> **What you have to do**
From the opening line of the records through the line bearing "- Succinate <=>", set down every line exactly.

> **Items from a data source**
- Glycolate <=> Glyoxylate. Glycolate + NAD+ <=> Glyoxylate + NADH + H+ (R00717, EC 1.1.1.29). Catalysed by glycerate dehydrogenase: 104418951.
- 3-Hydroxypropanoate <=> 3-Oxopropanoate. 3-Hydroxypropanoate + NAD+ <=> 3-Oxopropanoate + NADH + H+ (R01608, EC 1.1.1.59). Catalysed by 3-hydroxyisobutyrate/3-hydroxypropionate dehydrogenase: 104440683.
- Succinate <=> Succinyl-CoA. ITP + Succinate + CoA <=> IDP + Orthophosphate + Succinyl-CoA (R00727, EC 6.2.1.4). Catalysed by succinyl-CoA synthetase alpha subunit: 104421598, 104456426; succinyl-CoA synthetase beta subunit: 104456088.
- Fumarate + Acetoacetate <=> 4-Fumarylacetoacetate. Acetoacetate + Fumarate <=> 4-Fumarylacetoacetate + H2O (R01364, EC 3.7.1.2). Catalysed by fumarylacetoacetase: 104428575.
- (S)-Malate <=> Glyoxylate. (S)-Malate + CoA <=> Acetyl-CoA + H2O + Glyoxylate (R00472, EC 2.3.3.9). Catalysed by malate synthase: 104426184, 120289513.
- Pyruvate <=> Phosphoenolpyruvate. ATP + Pyruvate <=> ADP + Phosphoenolpyruvate (R00200, EC 2.7.1.40). Catalysed by pyruvate kinase: 104419799, 104421186, 104422268, 104425368, 104425669, 104441998, 104447905, 104454120, 104456339.
- Pyruvate <=> Acetyl-CoA. Pyruvate + CoA + NAD+ <=> Acetyl-CoA + CO2 + NADH + H+ (R00209, EC 1.2.1.104). Catalysed by pyruvate dehydrogenase E1 component subunit alpha: 104433572, 104444120, 104444123; pyruvate dehydrogenase E1 component subunit beta: 104444613, 104449441, 120288022; dihydrolipoyl dehydrogenase: 104415266, 104450230; pyruvate dehydrogenase E2 component (dihydrolipoyllysine-residue acetyltransferase): 104421747, 104449999, 104450780, 104455709, 120292118.
- (S)-3-Hydroxybutanoyl-CoA <=> Acetoacetyl-CoA. (S)-3-Hydroxybutanoyl-CoA + NADP+ <=> Acetoacetyl-CoA + NADPH + H+ (R01976, EC 1.1.1.157). Catalysed by 3-hydroxybutyryl-CoA dehydrogenase: 104450121.
- L-Glutamate <=> L-Glutamine. 2 L-Glutamate + 2 Oxidized ferredoxin <=> L-Glutamine + 2-Oxoglutarate + 2 Reduced ferredoxin + 2 H+ (R00021, EC 1.4.7.1). Catalysed by glutamate synthase (ferredoxin): 104444178.
- L-Glutamate <=> L-Glutamine. 2 L-Glutamate + NAD+ <=> L-Glutamine + 2-Oxoglutarate + NADH + H+ (R00093, EC 1.4.1.14). Catalysed by glutamate synthase (NADH): 104437859.
- L-Glutamate <=> 2-Oxoglutarate. L-Glutamate + NAD+ + H2O <=> 2-Oxoglutarate + Ammonia + NADH + H+ (R00243, EC 1.4.1.3). Catalysed by glutamate dehydrogenase (NAD(P)+): 104442875, 104450051.
- 2-Oxoglutarate <=> Succinyl-CoA. 2-Oxoglutarate + CoA + NAD+ <=> Succinyl-CoA + CO2 + NADH + H+ (R08549, EC 1.2.1.105). Catalysed by 2-oxoglutarate dehydrogenase E1 component: 104453156, 120296019; dihydrolipoyl dehydrogenase: 104415266, 104450230; 2-oxoglutarate dehydrogenase E2 component (dihydrolipoamide succinyltransferase): 104441560.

> **Exercise response**
- Glycolate <=> Glyoxylate. Glycolate + NAD+ <=> Glyoxylate + NADH + H+ (R00717, EC 1.1.1.29). Catalysed by glycerate dehydrogenase: 104418951.
- 3-Hydroxypropanoate <=> 3-Oxopropanoate. 3-Hydroxypropanoate + NAD+ <=> 3-Oxopropanoate + NADH + H+ (R01608, EC 1.1.1.59). Catalysed by 3-hydroxyisobutyrate/3-hydroxypropionate dehydrogenase: 104440683.
- Succinate <=> Succinyl-CoA. ITP + Succinate + CoA <=> IDP + Orthophosphate + Succinyl-CoA (R00727, EC 6.2.1.4). Catalysed by succinyl-CoA synthetase alpha subunit: 104421598, 104456426; succinyl-CoA synthetase beta subunit: 104456088.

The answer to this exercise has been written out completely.